What this task involves. For the listing that follows, give again exactly the lines from the one with "Organism: Lactiplantibacillus plantarum" to the one with "ATP + Pyridoxal", including both.

Records provided.
Lactobacillus plantarum subsp. plantarum ST-III (Tjmoutinho/Lactobacillus): Vitamin B6 metabolism
Organism: Lactiplantibacillus plantarum subsp. plantarum
7 reactions and 4 genes.
The model file names no subsystems; reactions are grouped by the subsystem or pathway that their identifiers have in BiGG, VMH, KEGG or MetaCyc.

1. D-erythrose 4-phosphate:NAD+ oxidoreductase (rxn01331_c), EC 1.2.1.72
   H2O + NAD + D-Erythrose4-phosphate -> NADH + 2 H+ + 4-Phosphoerythronate  (cytosol)
   Genes: 889932_._4_._peg_._616

2. ATP:pyridoxal 5'-phosphotransferase (rxn00124_c), EC 2.7.1.35
   ATP + Pyridoxal <-> ADP + Pyridoxal phosphate + H+  (cytosol)
   Genes: 889932_._4_._peg_._478

3. O-Phospho-4-hydroxy-L-threonine phospho-lyase (adding water) (rxn03446_c), EC 4.2.3.1
   H2O + 4-(Phosphonooxy)-threonine -> Phosphate + 4-Hydroxy-L-threonine  (cytosol)
   Genes: 889932_._4_._peg_._2306

4. ATP:pyridoxine 5'-phosphotransferase (rxn01396_c), EC 2.7.1.-, 2.7.1.35
   ATP + Pyridoxol <-> ADP + H+ + Pyridoxine phosphate  (cytosol)
   Genes: 889932_._4_._peg_._478

5. ATP:pyridoxal 5'-phosphotransferase (rxn01807_c), EC 2.7.1.35
   ATP + PM <-> ADP + H+ + Pyridoxamine phosphate  (cytosol)
   Genes: 889932_._4_._peg_._478

6. O-Phospho-4-hydroxy-L-threonine:2-oxoglutarate aminotransferase (rxn03445_c), EC 2.6.1.52
   2-Oxoglutarate + 4-(Phosphonooxy)-threonine <-> L-Glutamate + 2-Oxo-3-hydroxy-4-phosphobutanoate  (cytosol)
   Genes: 889932_._4_._peg_._172

7. Pyridoxal 5-phosphate synthase (rxn05144_c)
   L-Glutamine + Glyceraldehyde3-phosphate + D-Ribulose5-phosphate -> 3 H2O + Phosphate + Pyridoxal phosphate + L-Glutamate + H+  (cytosol)

Genes: 889932_._4_._peg_._616, 889932_._4_._peg_._478, 889932_._4_._peg_._2306, 889932_._4_._peg_._172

Solution to this task.
Organism: Lactiplantibacillus plantarum subsp. plantarum
7 reactions and 4 genes.
The model file names no subsystems; reactions are grouped by the subsystem or pathway that their identifiers have in BiGG, VMH, KEGG or MetaCyc.

1. D-erythrose 4-phosphate:NAD+ oxidoreductase (rxn01331_c), EC 1.2.1.72
   H2O + NAD + D-Erythrose4-phosphate -> NADH + 2 H+ + 4-Phosphoerythronate  (cytosol)
   Genes: 889932_._4_._peg_._616

2. ATP:pyridoxal 5'-phosphotransferase (rxn00124_c), EC 2.7.1.35
   ATP + Pyridoxal <-> ADP + Pyridoxal phosphate + H+  (cytosol)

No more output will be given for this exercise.